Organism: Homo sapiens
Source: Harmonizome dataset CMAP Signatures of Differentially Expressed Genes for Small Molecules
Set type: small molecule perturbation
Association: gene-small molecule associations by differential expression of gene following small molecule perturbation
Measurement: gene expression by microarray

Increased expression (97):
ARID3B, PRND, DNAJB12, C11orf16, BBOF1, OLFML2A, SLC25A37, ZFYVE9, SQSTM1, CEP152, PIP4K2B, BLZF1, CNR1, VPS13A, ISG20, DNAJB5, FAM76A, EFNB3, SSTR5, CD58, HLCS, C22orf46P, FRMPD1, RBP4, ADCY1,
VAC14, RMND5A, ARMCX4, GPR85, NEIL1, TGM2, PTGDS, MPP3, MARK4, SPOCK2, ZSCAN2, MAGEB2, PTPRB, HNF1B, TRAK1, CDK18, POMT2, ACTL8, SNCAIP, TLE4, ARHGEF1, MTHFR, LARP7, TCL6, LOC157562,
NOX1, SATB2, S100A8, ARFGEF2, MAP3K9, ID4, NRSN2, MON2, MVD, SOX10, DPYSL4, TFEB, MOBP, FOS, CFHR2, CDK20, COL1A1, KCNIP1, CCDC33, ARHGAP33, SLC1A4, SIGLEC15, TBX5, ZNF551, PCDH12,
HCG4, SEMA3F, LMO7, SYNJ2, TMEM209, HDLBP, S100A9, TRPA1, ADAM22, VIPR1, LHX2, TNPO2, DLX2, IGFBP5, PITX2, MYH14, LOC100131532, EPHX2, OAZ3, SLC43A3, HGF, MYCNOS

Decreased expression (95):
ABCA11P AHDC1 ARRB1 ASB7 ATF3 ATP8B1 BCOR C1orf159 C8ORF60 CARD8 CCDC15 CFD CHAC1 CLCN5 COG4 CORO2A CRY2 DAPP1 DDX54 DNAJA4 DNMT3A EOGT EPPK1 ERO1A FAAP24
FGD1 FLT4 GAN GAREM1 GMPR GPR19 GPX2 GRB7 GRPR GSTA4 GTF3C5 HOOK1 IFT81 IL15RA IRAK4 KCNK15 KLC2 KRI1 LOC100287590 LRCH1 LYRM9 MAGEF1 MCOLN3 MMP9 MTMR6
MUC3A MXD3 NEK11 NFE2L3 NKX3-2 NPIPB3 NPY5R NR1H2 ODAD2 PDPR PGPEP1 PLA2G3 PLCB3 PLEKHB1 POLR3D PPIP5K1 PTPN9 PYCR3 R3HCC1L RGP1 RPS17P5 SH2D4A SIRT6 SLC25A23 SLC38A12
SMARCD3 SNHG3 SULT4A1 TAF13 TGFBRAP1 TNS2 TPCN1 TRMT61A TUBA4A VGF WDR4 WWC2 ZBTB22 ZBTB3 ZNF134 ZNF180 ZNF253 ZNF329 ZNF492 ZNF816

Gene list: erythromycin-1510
==
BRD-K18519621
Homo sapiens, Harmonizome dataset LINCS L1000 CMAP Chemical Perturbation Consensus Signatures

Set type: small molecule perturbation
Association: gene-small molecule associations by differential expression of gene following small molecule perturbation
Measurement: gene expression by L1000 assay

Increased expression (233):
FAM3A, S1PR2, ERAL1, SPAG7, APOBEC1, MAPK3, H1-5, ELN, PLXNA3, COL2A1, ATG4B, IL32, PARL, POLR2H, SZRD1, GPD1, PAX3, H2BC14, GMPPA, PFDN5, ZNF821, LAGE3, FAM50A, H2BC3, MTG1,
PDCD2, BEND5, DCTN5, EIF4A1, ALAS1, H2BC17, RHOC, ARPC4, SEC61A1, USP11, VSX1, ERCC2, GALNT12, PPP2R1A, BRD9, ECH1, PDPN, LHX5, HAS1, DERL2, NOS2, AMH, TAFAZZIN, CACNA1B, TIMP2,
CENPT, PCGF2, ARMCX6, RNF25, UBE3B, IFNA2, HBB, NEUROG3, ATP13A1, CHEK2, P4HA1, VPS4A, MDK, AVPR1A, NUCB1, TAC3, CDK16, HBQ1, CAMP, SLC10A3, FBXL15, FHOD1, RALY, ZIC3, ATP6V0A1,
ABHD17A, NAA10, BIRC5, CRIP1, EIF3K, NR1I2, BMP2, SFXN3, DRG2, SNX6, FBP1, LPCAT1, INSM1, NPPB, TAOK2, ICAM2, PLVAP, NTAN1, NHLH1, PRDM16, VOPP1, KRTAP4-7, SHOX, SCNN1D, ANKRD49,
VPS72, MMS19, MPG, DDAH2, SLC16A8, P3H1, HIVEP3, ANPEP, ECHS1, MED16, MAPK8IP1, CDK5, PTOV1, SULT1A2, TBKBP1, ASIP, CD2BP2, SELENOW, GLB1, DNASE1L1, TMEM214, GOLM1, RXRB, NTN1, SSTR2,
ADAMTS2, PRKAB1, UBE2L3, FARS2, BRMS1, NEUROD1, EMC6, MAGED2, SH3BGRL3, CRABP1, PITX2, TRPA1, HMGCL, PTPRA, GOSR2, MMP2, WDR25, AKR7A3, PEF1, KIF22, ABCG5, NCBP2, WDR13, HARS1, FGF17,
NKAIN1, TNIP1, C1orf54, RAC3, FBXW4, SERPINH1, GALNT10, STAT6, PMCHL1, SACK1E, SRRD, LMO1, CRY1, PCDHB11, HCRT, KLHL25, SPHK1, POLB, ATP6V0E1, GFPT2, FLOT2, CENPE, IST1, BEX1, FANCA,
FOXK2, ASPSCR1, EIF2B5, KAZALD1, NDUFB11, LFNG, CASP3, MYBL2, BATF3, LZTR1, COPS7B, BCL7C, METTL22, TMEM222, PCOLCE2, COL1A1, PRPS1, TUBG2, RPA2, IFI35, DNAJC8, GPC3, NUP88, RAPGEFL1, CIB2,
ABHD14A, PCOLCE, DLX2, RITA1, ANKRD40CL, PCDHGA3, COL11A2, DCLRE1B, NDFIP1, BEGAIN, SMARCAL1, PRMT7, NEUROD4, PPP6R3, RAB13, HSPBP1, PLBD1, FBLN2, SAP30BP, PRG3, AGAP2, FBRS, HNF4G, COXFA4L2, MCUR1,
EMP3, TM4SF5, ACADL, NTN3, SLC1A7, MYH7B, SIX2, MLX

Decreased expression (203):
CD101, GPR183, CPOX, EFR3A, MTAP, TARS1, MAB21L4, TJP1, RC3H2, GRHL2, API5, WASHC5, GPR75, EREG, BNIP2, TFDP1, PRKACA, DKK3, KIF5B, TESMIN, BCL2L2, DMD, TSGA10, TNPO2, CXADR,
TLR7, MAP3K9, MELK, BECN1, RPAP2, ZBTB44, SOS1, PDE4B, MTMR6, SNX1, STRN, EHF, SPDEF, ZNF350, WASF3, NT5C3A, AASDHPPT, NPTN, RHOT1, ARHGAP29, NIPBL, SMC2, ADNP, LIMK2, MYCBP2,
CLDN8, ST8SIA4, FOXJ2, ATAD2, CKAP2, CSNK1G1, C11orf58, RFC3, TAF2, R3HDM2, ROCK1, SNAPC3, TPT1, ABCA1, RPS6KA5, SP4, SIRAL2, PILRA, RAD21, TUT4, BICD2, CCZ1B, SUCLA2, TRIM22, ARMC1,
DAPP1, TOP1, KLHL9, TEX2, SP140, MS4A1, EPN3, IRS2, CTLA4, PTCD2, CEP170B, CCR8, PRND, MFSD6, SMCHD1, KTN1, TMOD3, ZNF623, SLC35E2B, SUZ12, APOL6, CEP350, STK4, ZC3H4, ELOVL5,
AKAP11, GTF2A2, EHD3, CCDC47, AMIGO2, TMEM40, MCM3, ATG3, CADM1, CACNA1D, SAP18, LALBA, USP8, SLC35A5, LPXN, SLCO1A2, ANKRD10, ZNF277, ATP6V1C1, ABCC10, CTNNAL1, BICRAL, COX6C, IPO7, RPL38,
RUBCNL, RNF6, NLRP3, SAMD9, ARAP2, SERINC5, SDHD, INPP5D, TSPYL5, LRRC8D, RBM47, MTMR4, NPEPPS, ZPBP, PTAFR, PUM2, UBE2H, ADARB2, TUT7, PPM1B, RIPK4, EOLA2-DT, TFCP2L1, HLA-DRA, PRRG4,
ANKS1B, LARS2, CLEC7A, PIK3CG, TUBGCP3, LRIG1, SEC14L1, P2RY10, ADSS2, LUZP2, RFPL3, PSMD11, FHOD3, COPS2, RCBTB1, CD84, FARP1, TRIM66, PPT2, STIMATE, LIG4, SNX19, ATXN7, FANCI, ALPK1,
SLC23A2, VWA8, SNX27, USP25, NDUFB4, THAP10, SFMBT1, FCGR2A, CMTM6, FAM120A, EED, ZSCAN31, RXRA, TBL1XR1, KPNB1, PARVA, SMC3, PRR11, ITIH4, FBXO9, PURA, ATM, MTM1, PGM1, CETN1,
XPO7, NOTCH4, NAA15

-- What you need to do --
Search the preceding listing for "PRND" and extract every line where it is found.

-- Result --
ARID3B, PRND, DNAJB12, C11orf16, BBOF1, OLFML2A, SLC25A37, ZFYVE9, SQSTM1, CEP152, PIP4K2B, BLZF1, CNR1, VPS13A, ISG20, DNAJB5, FAM76A, EFNB3, SSTR5, CD58, HLCS, C22orf46P, FRMPD1, RBP4, ADCY1,
DAPP1, TOP1, KLHL9, TEX2, SP140, MS4A1, EPN3, IRS2, CTLA4, PTCD2, CEP170B, CCR8, PRND, MFSD6, SMCHD1, KTN1, TMOD3, ZNF623, SLC35E2B, SUZ12, APOL6, CEP350, STK4, ZC3H4, ELOVL5,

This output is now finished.